As in its 10 p.m. and we're all 5 shots deep and my charming neighbor inquires, meaningfully: "Sonia, where's your sister?"

Or, "Sonia, you're sister's so hot...Where is she?"

So, yes my sister is hot. And yes, if you try to hit on her in front of me I am immature enough that not only will I cock block you to Hades, I will also defriend you on every social networking platform, ever. I know, terrifying. Testosterone is quaking in its boots.

But anyway, when we were younger our two year span seemed more like four. We were different, and disagreed on many things. One large nugget of dissension was the welfare of our mother. My sister was very protective, she didn't condone any roughhousing like chicken fights in the pool or that weird game where you swim around, pushing your opponents head down into the water, trying to drown each other.

I on the other hand, was older and had an attitude. I saw myself as an equal opponent to my mothers head-dunking abilities, and would challenge her. When my 8 year old core strength failed, I would get mad, exact revenge, and cling onto my mother's neck like an enraged koala, hoping for an advantage.

My mother would laugh, my sister would cry, and then my attempts at winning the drowning game would be thwarted as we'd all have to stop to calm Sasha down.

But there is one moment in my sister's brief career as my mother's bodyguard that truly bested me. My mother is athletic, and growing up she coached quite a few of our sports teams. When we lived in Virginia, Sash and I were just starting to play soccer, and my mother was the coach for my Under 8 soccer team, dubbed "The Geckos."

It was one of our last practices. All seven year olds want to end every game or practice by throwing water or Gatorade on their coach, because it is hilarious and adults look funny wet. Exactly the kind of physical humiliation, however, that my sister did not allow in our house. The instant Sasha caught wind of my team's giggly plan, her protective instinct kicked in.

Meanwhile, I was deviously unscrewing the cap of my water bottle, chuckling to myself.

During our post practice huddle, all the girls are looking at each other, mischievously, clutching their water bottles. My mother knew what was coming, and began jogging away as 13 Geckos took after her, shrieking.

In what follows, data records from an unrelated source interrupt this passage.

One subsystem of Glutamicibacter_sp_S1_bc1_testmultiplegenomes (TheMEMOLab/SalmonMicrobialGenomeAtlas_SMGA), a genome-scale metabolic model of an organism or community that the file does not name: 18 reactions and 2 genes.
The model file names no subsystems; reactions are grouped by the subsystem or pathway that their identifiers have in BiGG, VMH, KEGG or MetaCyc.

1. phosphoenolpyruvate D arabinose 5 phosphate C 1 carboxyvinyltransferase phosphate hydrolysing 2 carboxy 2 oxoethyl forming, EC 2.5.1.55, 4.1.2.16
   H2O + Phosphoenolpyruvate + D-Arabinose 5-phosphate → Phosphate + 3-Deoxy-D-manno-octulosonate 8-phosphate  (cytosol)
   Genes: unknown gene

2. 3 Deoxy D manno octulosonate 8 phosphate 8 phosphohydrolase, EC 3.1.3.45
   H2O + 3-Deoxy-D-manno-octulosonate 8-phosphate → Phosphate + 3-Deoxy-D-manno-2-octulosonate  (cytosol)
   Genes: Glutamicibacter_sp._S1_bc1__testmultiplegenomes.RAST.CDS.1961

3. CTP 3 deoxy D manno octulosonate cytidylyltransferase, EC 2.7.7.38
   CTP + 3-Deoxy-D-manno-2-octulosonate → H+ + Diphosphate + CMP-3-deoxy-D-manno-octulosonate  (cytosol)
   Genes: unknown gene

4. CMP 3 deoxy D manno oct 2 ulosonate lipid IVA 3 deoxy D manno oct 2 ulosonate transferase, EC 2.4.99.12
   CMP-3-deoxy-D-manno-octulosonate + 2,3,2'3'-Tetrakis(beta-hydroxymyristoyl)-D-glucosaminyl-1,6-beta-D-glucosamine 1,4'-bisphosphate → H+ + CMP + KDO-lipid IV(A)  (cytosol)
   Genes: unknown gene

5. CMP 3 deoxy D manno oct 2 ulosonate KDO lipid IVA 3 deoxy D manno oct 2 ulosonate transferase, EC 2.4.99.13
   CMP-3-deoxy-D-manno-octulosonate + KDO-lipid IV(A) → H+ + CMP + KDO(2)-lipid IV(A)  (cytosol)
   Genes: unknown gene

6. R05146, EC 2.3.1.-, 2.3.1.241
   KDO(2)-lipid IV(A) + Dodecanoyl-ACP (n-C12:0ACP) → ACP + KDO(2)-lipid IV(A) with laurate  (cytosol)
   Genes: unknown gene

7. R05075, EC 2.3.1.-
   Myristoyl-ACP (n-C14:0ACP) + KDO(2)-lipid IV(A) with laurate → ACP + KDO(2)-lipid (A)  (cytosol)
   Genes: unknown gene

8. D glycero beta D manno heptose 7 phosphate aldose ketose isomerase, EC 5.3.1.28
   Sedoheptulose 7-phosphate → D-Glycero-D-manno-heptose 7-phosphate  (cytosol)
   Genes: unknown gene

9. ATP D glycero beta D manno heptose 7 phosphate 1 phosphotransferase, EC 2.7.1.167
   ATP + D-Glycero-D-manno-heptose 7-phosphate → H+ + ADP + D-Glycero-D-manno-heptose 1,7-bisphosphate  (cytosol)
   Genes: unknown gene

10. D glycero beta D manno heptose 1 7 bisphosphate 7 phosphohydrolase, EC 3.1.3.82
   H2O + D-Glycero-D-manno-heptose 1,7-bisphosphate → Phosphate + D-Glycero-D-manno-heptose 1-phosphate  (cytosol)
   Genes: unknown gene

11. ATP D glycero beta D manno heptose 1 phosphate adenylyltransferase, EC 2.7.7.70
   ATP + D-Glycero-D-manno-heptose 1-phosphate → Diphosphate + ADP-D-glycero-D-manno-heptose  (cytosol)
   Genes: unknown gene

12. ADP D glycero D manno heptose 6 epimerase, EC 5.1.3.20
   ADP-D-glycero-D-manno-heptose → ADP-L-glycero-D-manno-heptose  (cytosol)
   Genes: unknown gene

13. 3 Hydroxytetradecanoly acyl carrier protein UDP N acetyl glucosamine 3 O 3 hydroxytetradecanoyltransferase, EC 2.3.1.129
   H+ + UDP-N-acetyl-D-glucosamine + (R)-3-Hydroxytetradecanoyl-[acyl-carrier protein] → UDP-3-O-(3-hydroxytetradecanoyl)-N-acetylglucosamine + ACP  (cytosol)
   Genes: Glutamicibacter_sp._S1_bc1__testmultiplegenomes.RAST.CDS.3665

14. UDP 3 O 3R 3 hydroxymyristoyl N acetylglucosamine amidohydrolase, EC 3.5.1.108
   H2O + UDP-3-O-(3-hydroxytetradecanoyl)-N-acetylglucosamine → Acetate + UDP-3-O-(3-hydroxytetradecanoyl)-D-glucosamine  (cytosol)
   Genes: unknown gene

15. 3R 3 hydroxymyristoyl acyl carrier protein UDP 3 O 3R 3 hydroxymyristoyl alpha D glucosamine N acetyltransferase, EC 2.3.1.191
   UDP-3-O-(3-hydroxytetradecanoyl)-D-glucosamine + (R)-3-Hydroxytetradecanoyl-[acyl-carrier protein] → UDP-2,3-bis(3-hydroxytetradecanoyl)glucosamine + ACP  (cytosol)
   Genes: unknown gene

16. UDP 2 3 bis3R 3 hydroxymyristoyl alpha D glucosamine 2 3 bis3R 3 hydroxymyristoyl beta D glucosaminyl 1 phosphate phosphohydrolase, EC 3.6.1.54
   H2O + UDP-2,3-bis(3-hydroxytetradecanoyl)glucosamine → 2 H+ + UMP + 2,3-Bis(3-hydroxytetradecanoyl)-beta-D-glucosaminyl 1-phosphate  (cytosol)
   Genes: unknown gene

17. UDP 2 3 bis3 hydroxytetradecanoylglucosamine 2 3 bis 3 hydroxytetradecanoyl alpha D glucosaminyl 1 phosphate 2 3 bis3 hydroxytetradecanoyl glucosaminyltransferase, EC 2.4.1.182
   UDP-2,3-bis(3-hydroxytetradecanoyl)glucosamine + 2,3-Bis(3-hydroxytetradecanoyl)-beta-D-glucosaminyl 1-phosphate → UDP + Lipid A Disaccharide  (cytosol)
   Genes: unknown gene

18. ATP 2 3 2 3 tetrakis3 hydroxytetradecanoyl D glucosaminyl beta D 1 6 glucosaminyl alpha phosphate 4 O phosphotransferase, EC 2.7.1.130
   ATP + Lipid A Disaccharide → H+ + ADP + 2,3,2'3'-Tetrakis(beta-hydroxymyristoyl)-D-glucosaminyl-1,6-beta-D-glucosamine 1,4'-bisphosphate  (cytosol)
   Genes: unknown gene

Genes: Glutamicibacter_sp._S1_bc1__testmultiplegenomes.RAST.CDS.1961, Glutamicibacter_sp._S1_bc1__testmultiplegenomes.RAST.CDS.3665

Subsystem: Lipopolysaccharide biosynthesis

I hung back a bit, wanting my dousing to be just me and the coach, for full hilarity. As I began jogging towards the pack, something felt off. I began to hear a vague buzzing sound, getting louder. I stopped my cleated pursuit, and turned around to face the growing hum...



I was full on flattened by my midget of a sister. She sprang up from kicking my ass, wailing in fear and sadness, and took off like a demon towards my mom. I sat up in disbelief as I watched the back of her pigtailed head cover the field alarmingly fast.

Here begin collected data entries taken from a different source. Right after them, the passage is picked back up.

2016_06_23_gapped_meoh_producing (austinmprince/SystemsBio): Coenzyme F430 Biosynthesis
Organism: an organism or community that the file does not name
5 reactions.

reaction | equation | compartment | EC | gene rule | PMID
rxn10508[c0]: coenzyme F430 precursor synthase 1 (aminase) | 2 H2O + 2 ATP + 2 L-Glutamine + Precorrin 2 + Ni2+ <=> 4 H+ + 2 Phosphate + 2 ADP + 2 L-Glutamate + coenzyme F390 precursor 1 | cytosol | - | - | -
rxn10509[c0]: coenzyme F430 precursor synthase 2 (reduction) | 2 H+ + NADH + coenzyme F390 precursor 1 <=> NAD + Dihydrocorphinate[c0] | cytosol | - | - | -
rxn10510[c0]: coenzyme F430 precursor synthase 3 (reduction) | H+ + NADH + Dihydrocorphinate[c0] <=> NAD + Tetrahydrocorphinate[c0] | cytosol | - | - | -
rxn10511[c0]: coenzyme F430 precursor synthase 4 (cyclization) | Tetrahydrocorphinate[c0] <=> 15,17-seco-F430-17-acid | cytosol | - | - | -
rxn10512[c0]: coenzyme F430 precursor synthase 5 (cyclization) | H+ + 15,17-seco-F430-17-acid <=> H2O + Factor F430 | cytosol | - | - | -
AGORA2 Salmonella enterica subsp enterica serovar Typhimurium str STm11: Ascorbate and aldarate metabolism
Organism: Salmonella enterica subsp enterica serovar Typhimurium str STm11
9 reactions and 16 genes.

- 2-Dehydro-3-deoxy-L-pentonate -> 2,5-Dioxopentanoate + H2O in the cytosol. 2-Dehydro-3-deoxy-L-arabinonate hydro-lyase (EC 4.2.1.43), encoded by WP_000048160.1 or B579_RS30210.
- L-ascorbate-6-phosphate + H2O -> 3-keto-L-gulonate-6-phosphate + H+ in the cytosol. L-ascorbate 6-phosphate lactonase (EC 3.1.1.-), encoded by B579_RS36120.
- D-Galactarate -> 5-Dehydro-4-deoxy-D-glucarate + H2O in the cytosol. galactarate dehydratase (EC 4.2.1.42), encoded by (B579_RS47195 or WP_000739136.1) or (B579_RS29540 or WP_000822145.1 or B579_RS30270 or WP_000697840.1).
- 5-Dehydro-4-deoxy-D-glucarate + H+ -> 2,5-Dioxopentanoate + CO2 + H2O in the cytosol. 5-Dehydro-4-deoxy-D-glucarate hydro-lyase (decarboxylating), irreversible, encoded by WP_000565905.1.
- 5-Dehydro-4-deoxy-D-glucarate -> 2-Hydroxy-3-oxopropanoate + Pyruvate in the cytosol. 5-dehydro-4-deoxyglucarate aldolase (EC 4.1.2.20), encoded by B579_RS47200.
- 2-Hydroxy-3-oxopropanoate + Pyruvate <-> 2-Dehydro-3-deoxy-D-glucarate in the cytosol. 2-dehydro-3-deoxyglucarate aldolase (EC 4.1.2.20), encoded by B579_RS47200.
- D-glucarate(2-) -> 5-Dehydro-4-deoxy-D-glucarate + H2O in the cytosol. glucarate dehydratase (EC 4.2.1.40), encoded by (WP_000107113.1 or B579_RS33045 or WP_015690791.1) or WP_000282953.1.
- D-glucarate(2-) -> 2-Dehydro-3-deoxy-D-glucarate + H2O in the cytosol. D-glucarate hydro-lyase (EC 4.2.1.40), encoded by (WP_015690791.1 or WP_000107113.1 or B579_RS33045) or WP_000282953.1.
- L-gulono-1,4-lactone + H2O <-> L-gulonate + H+ in the cytosol. L-Gulono-1,4-lactone lactonohydrolase, encoded by WP_000560527.1.

Genes: WP_000048160.1, B579_RS30210, B579_RS47200, B579_RS36120, WP_000565905.1, B579_RS47195, WP_000739136.1, B579_RS29540, WP_000822145.1, B579_RS30270, WP_000697840.1, WP_000107113.1, B579_RS33045, WP_015690791.1, WP_000282953.1, WP_000560527.1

"Mom! Sasha hurt me!" I immediately complained. I wasn't even mad, I was more humiliated that my awesome water throwing moment was ruined by a shrimp wearing a Winnie the Pooh shirt.

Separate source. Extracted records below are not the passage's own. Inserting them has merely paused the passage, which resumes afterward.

  L-Glutamate <=> L-Glutamyl 5-phosphate. ATP + L-Glutamate <=> ADP + L-Glutamyl 5-phosphate (R00239, EC 2.7.2.11). Catalysed by glutamate 5-kinase: proB (CO680_08760).
  3-Phospho-D-glycerate <=> 3-Phospho-D-glyceroyl phosphate. ATP + 3-Phospho-D-glycerate <=> ADP + 3-Phospho-D-glyceroyl phosphate (R01512, EC 2.7.2.3). Catalysed by phosphoglycerate kinase: pgk (CO680_05440).
  3-Phospho-D-glycerate <=> 3-Phosphonooxypyruvate. 3-Phospho-D-glycerate + NAD+ <=> 3-Phosphonooxypyruvate + NADH + H+ (R01513, EC 1.1.1.95). Catalysed by D-3-phosphoglycerate dehydrogenase / 2-oxoglutarate reductase: CO680_06510.
  L-Cystathionine <=> L-Homocysteine. L-Cystathionine + H2O <=> L-Homocysteine + Ammonia + Pyruvate (R01286, EC 4.4.1.13). Catalysed by cysteine-S-conjugate beta-lyase: CO680_07360, CO680_08325.
  2-Oxo-5-methylthiopentanoic acid <=> Homomethionine. 2-Oxo-5-methylthiopentanoic acid + L-Amino acid <=> Homomethionine + 2-Oxo acid (R08622, EC 2.6.1.-). Catalysed by branched-chain amino acid aminotransferase: CO680_07780.
  2-Phospho-D-glycerate <=> Phosphoenolpyruvate. 2-Phospho-D-glycerate <=> Phosphoenolpyruvate + H2O (R00658, EC 4.2.1.11). Catalysed by enolase 1/2/3: CO680_05905.
  2-Phospho-D-glycerate <=> 3-Phospho-D-glycerate (R01518, EC 5.4.2.11). Catalysed by 2,3-bisphosphoglycerate-dependent phosphoglycerate mutase: CO680_03990, CO680_04070, CO680_06600.
  Ammonia <=> L-Glutamine. L-Glutamine + H2O <=> L-Glutamate + Ammonia (R00256, EC 3.5.1.2, 6.3.5.5). Catalysed by carbamoyl-phosphate synthase large subunit: CO680_00395, CO680_05355; carbamoyl-phosphate synthase small subunit: CO680_00390, CO680_05360; phosphoribosylformylglycinamidine synthase subunit PurQ / glutaminase: CO680_06885.
  L-Proline <=> (S)-1-Pyrroline-5-carboxylate. L-Proline + NAD+ <=> (S)-1-Pyrroline-5-carboxylate + NADH + H+ (R01248, EC 1.5.1.2). Catalysed by pyrroline-5-carboxylate reductase: CO680_06415.
  L-Proline <=> (S)-1-Pyrroline-5-carboxylate. L-Proline + NADP+ <=> (S)-1-Pyrroline-5-carboxylate + NADPH + H+ (R01251, EC 1.5.1.2). Catalysed by pyrroline-5-carboxylate reductase: CO680_06415.
  ATP + Glycerol <=> ADP + sn-Glycerol 3-phosphate (R00847, EC 2.7.1.30). Catalysed by glycerol kinase: glpK (CO680_02055), glpK (CO680_06960), glpK (CO680_07250).
  Phosphatidate <=> CDP-diacylglycerol. CTP + Phosphatidate <=> Diphosphate + CDP-diacylglycerol (R01799, EC 2.7.7.41). Catalysed by phosphatidate cytidylyltransferase: CO680_06325.
  Phosphatidate <=> 1-Acyl-sn-glycerol 3-phosphate. Phosphatidate + CoA <=> 1-Acyl-sn-glycerol 3-phosphate + Acyl-CoA (R02241, EC 2.3.1.51). Catalysed by 1-acyl-sn-glycerol-3-phosphate acyltransferase: CO680_04490.
  1,2-Diacyl-sn-glycerol <=> Phosphatidate. ATP + 1,2-Diacyl-sn-glycerol <=> ADP + Phosphatidate (R02240, EC 2.7.1.107). Catalysed by diacylglycerol kinase (ATP): CO680_05000.
  L-Glutamate 5-semialdehyde <=> L-Glutamyl 5-phosphate. L-Glutamate 5-semialdehyde + Orthophosphate + NADP+ <=> L-Glutamyl 5-phosphate + NADPH + H+ (R03313, EC 1.2.1.41). Catalysed by glutamate-5-semialdehyde dehydrogenase: CO680_08765.
  sn-Glycerol 3-phosphate <=> Glycerone phosphate. sn-Glycerol 3-phosphate + NAD+ <=> Glycerone phosphate + NADH + H+ (R00842, EC 1.1.1.94). Catalysed by glycerol-3-phosphate dehydrogenase (NAD(P)+): CO680_05985.
  sn-Glycerol 3-phosphate <=> Glycerone phosphate. sn-Glycerol 3-phosphate + NADP+ <=> Glycerone phosphate + NADPH + H+ (R00844, EC 1.1.1.94). Catalysed by glycerol-3-phosphate dehydrogenase (NAD(P)+): CO680_05985.
  sn-Glycerol 3-phosphate <=> Glycerone phosphate. sn-Glycerol 3-phosphate + Oxygen <=> Glycerone phosphate + Hydrogen peroxide (R00846, EC 1.1.3.21). Catalysed by alpha-glycerophosphate oxidase: CO680_07245.
  sn-Glycerol 3-phosphate <=> 1-Acyl-sn-glycerol 3-phosphate. Acyl phosphate + sn-Glycerol 3-phosphate <=> 1-Acyl-sn-glycerol 3-phosphate + Orthophosphate (R12241, EC 2.3.1.275). Catalysed by acyl phosphate:glycerol-3-phosphate acyltransferase: plsY (CO680_02980).
  D-Ribulose 5-phosphate <=> D-Xylulose 5-phosphate (R01529, EC 5.1.3.1). Catalysed by ribulose-phosphate 3-epimerase: CO680_01950.
  D-Fructose 1,6-bisphosphate <=> Glycerone phosphate + D-Glyceraldehyde 3-phosphate (R01068, EC 4.1.2.13). Catalysed by fructose-bisphosphate aldolase, class II: fba (CO680_07120).
  D-Glyceraldehyde 3-phosphate <=> Glycerone phosphate (R01015, EC 5.3.1.1). Catalysed by triosephosphate isomerase (TIM): CO680_05915, CO680_07240, CO680_08505.
  D-Glyceraldehyde 3-phosphate <=> 3-Phospho-D-glyceroyl phosphate. D-Glyceraldehyde 3-phosphate + Orthophosphate + NAD+ <=> 3-Phospho-D-glyceroyl phosphate + NADH + H+ (R01061, EC 1.2.1.12). Catalysed by glyceraldehyde 3-phosphate dehydrogenase (phosphorylating): gap (CO680_05445).
  D-Ribose 5-phosphate <=> 5-Phospho-alpha-D-ribose 1-diphosphate. ATP + D-Ribose 5-phosphate <=> AMP + 5-Phospho-alpha-D-ribose 1-diphosphate (R01049, EC 2.7.6.1). Catalysed by ribose-phosphate pyrophosphokinase: CO680_05070, CO680_06935.
  D-Ribose 5-phosphate <=> D-Ribulose 5-phosphate (R01056, EC 5.3.1.6). Catalysed by ribose 5-phosphate isomerase A: CO680_00585, CO680_05270, CO680_09180.
  2-Oxoadipate <=> Glutaryl-CoA. 2-Oxoadipate + CoA + NAD+ <=> Glutaryl-CoA + CO2 + NADH + H+ (R01933, EC 1.2.1.-). Catalysed by dihydrolipoyl dehydrogenase: lpdA.
  D-Glucose 1-phosphate <=> alpha-D-Glucose 6-phosphate (R00959, EC 5.4.2.2). Catalysed by phosphoglucomutase: CO680_05265.
  alpha-D-Glucose 6-phosphate <=> beta-D-Glucose 6-phosphate (R02739, EC 5.3.1.9). Catalysed by glucose-6-phosphate isomerase: CO680_06085.
  beta-D-Glucose 6-phosphate <=> D-Glucono-1,5-lactone 6-phosphate. beta-D-Glucose 6-phosphate + NADP+ <=> D-Glucono-1,5-lactone 6-phosphate + NADPH + H+ (R02736, EC 1.1.1.363, 1.1.1.49). Catalysed by glucose-6-phosphate 1-dehydrogenase: CO680_06955.
  D-Glucono-1,5-lactone 6-phosphate <=> 6-Phospho-D-gluconate. D-Glucono-1,5-lactone 6-phosphate + H2O <=> 6-Phospho-D-gluconate (R02035, EC 3.1.1.31). Catalysed by 6-phosphogluconolactonase: CO680_02550.
  6-Phospho-D-gluconate <=> D-Ribulose 5-phosphate. 6-Phospho-D-gluconate + NADP+ <=> D-Ribulose 5-phosphate + CO2 + NADPH + H+ (R01528, EC 1.1.1.44). Catalysed by 6-phosphogluconate dehydrogenase: CO680_06990, gnd (CO680_07510).
  6-Phospho-D-gluconate <=> D-Ribulose 5-phosphate. 6-Phospho-D-gluconate + NAD+ <=> D-Ribulose 5-phosphate + CO2 + NADH + H+ (R10221, EC 1.1.1.343). Catalysed by 6-phosphogluconate dehydrogenase: CO680_06990, gnd.
  beta-D-Glucose 6-phosphate <=> D-Glucono-1,5-lactone 6-phosphate. beta-D-Glucose 6-phosphate + NAD+ <=> D-Glucono-1,5-lactone 6-phosphate + NADH + H+ (R10907, EC 1.1.1.363). Catalysed by glucose-6-phosphate 1-dehydrogenase: CO680_06955.
  alpha-D-Glucose 6-phosphate <=> beta-D-Fructose 6-phosphate (R02740, EC 5.3.1.9). Catalysed by glucose-6-phosphate isomerase: CO680_06085.
  alpha-D-Glucose 6-phosphate <=> D-Fructose 6-phosphate (R13199, EC 5.3.1.9). Catalysed by glucose-6-phosphate isomerase: CO680_06085.
  D-Glucose 1-phosphate <=> D-Glucose 6-phosphate (R08639, EC 5.4.2.2). Catalysed by phosphoglucomutase: CO680_05265.
  D-Glucose 6-phosphate <=> D-Glucose. ATP + D-Glucose <=> ADP + D-Glucose 6-phosphate (R00299, EC 2.7.1.2). Catalysed by glucokinase: CO680_00965.
  D-Gluconic acid <=> 6-Phospho-D-gluconate. ATP + D-Gluconic acid <=> ADP + 6-Phospho-D-gluconate (R01737, EC 2.7.1.12). Catalysed by gluconokinase: gntK (CO680_04940).
  D-Glucose 6-phosphate <=> D-Fructose 6-phosphate (R00771, EC 5.3.1.9). Catalysed by glucose-6-phosphate isomerase: CO680_06085.
  1D-myo-Inositol 3-phosphate <=> myo-Inositol. 1D-myo-Inositol 3-phosphate + H2O <=> myo-Inositol + Orthophosphate (R01187, EC 3.1.3.25). Catalysed by myo-inositol-1(or 4)-monophosphatase: CO680_03065.
  Starch <=> Maltose + Dextrin. Starch <=> Dextrin + Maltose (R02112, EC 3.2.1.133). Catalysed by cyclomaltodextrinase / maltogenic alpha-amylase / neopullulanase: CO680_05920.
  Maltodextrin <=> Maltose. Maltodextrin + H2O <=> Maltose (R11262, EC 3.2.1.133). Catalysed by cyclomaltodextrinase / maltogenic alpha-amylase / neopullulanase: CO680_05920.
  L-Homoserine <=> O-Succinyl-L-homoserine. Succinyl-CoA + L-Homoserine <=> CoA + O-Succinyl-L-homoserine (R01777, EC 2.3.1.46). Catalysed by homoserine O-succinyltransferase/O-acetyltransferase: CO680_08450.
  O-Succinyl-L-homoserine <=> Succinate + L-Cystathionine. O-Succinyl-L-homoserine + L-Cysteine <=> L-Cystathionine + Succinate (R03260, EC 2.5.1.48). Catalysed by cystathionine gamma-synthase: CO680_08330.
  Penicillin <=> Penicilloic acid. Penicillin + H2O <=> Penicilloic acid (R06363, EC 3.5.2.6). Catalysed by beta-lactamase class A: CO680_00465.
  AMP <=> ADP. ATP + AMP <=> 2 ADP (R00127, EC 2.7.4.3). Catalysed by adenylate kinase: CO680_00265.
  IMP <=> 1-(5'-Phosphoribosyl)-5-formamido-4-imidazolecarboxamide. IMP + H2O <=> 1-(5'-Phosphoribosyl)-5-formamido-4-imidazolecarboxamide (R01127, EC 3.5.4.10). Catalysed by phosphoribosylaminoimidazolecarboxamide formyltransferase / IMP cyclohydrolase: purH (CO680_06860).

My mom couldn't really feel sorry for me, considering she was busy comforting my sister/bodyguard as well as holding back laughter at the grass and dirt in my hair, evidence of my ass beating.

It was the first time I was taught never to underestimate my younger sister. Though I may have height and 1.75 years of life experience, she assess situations in a different, and often far more bad ass way than myself. But now I feel like her protective instinct has grown to encompass me, and I am her quarterback instead of, er, the other team. She protects me, just as vehemently and insanely as she protected my mother that fateful day on the soccer field.

She was just giving me a preview of her services.

I miss you, Sasha.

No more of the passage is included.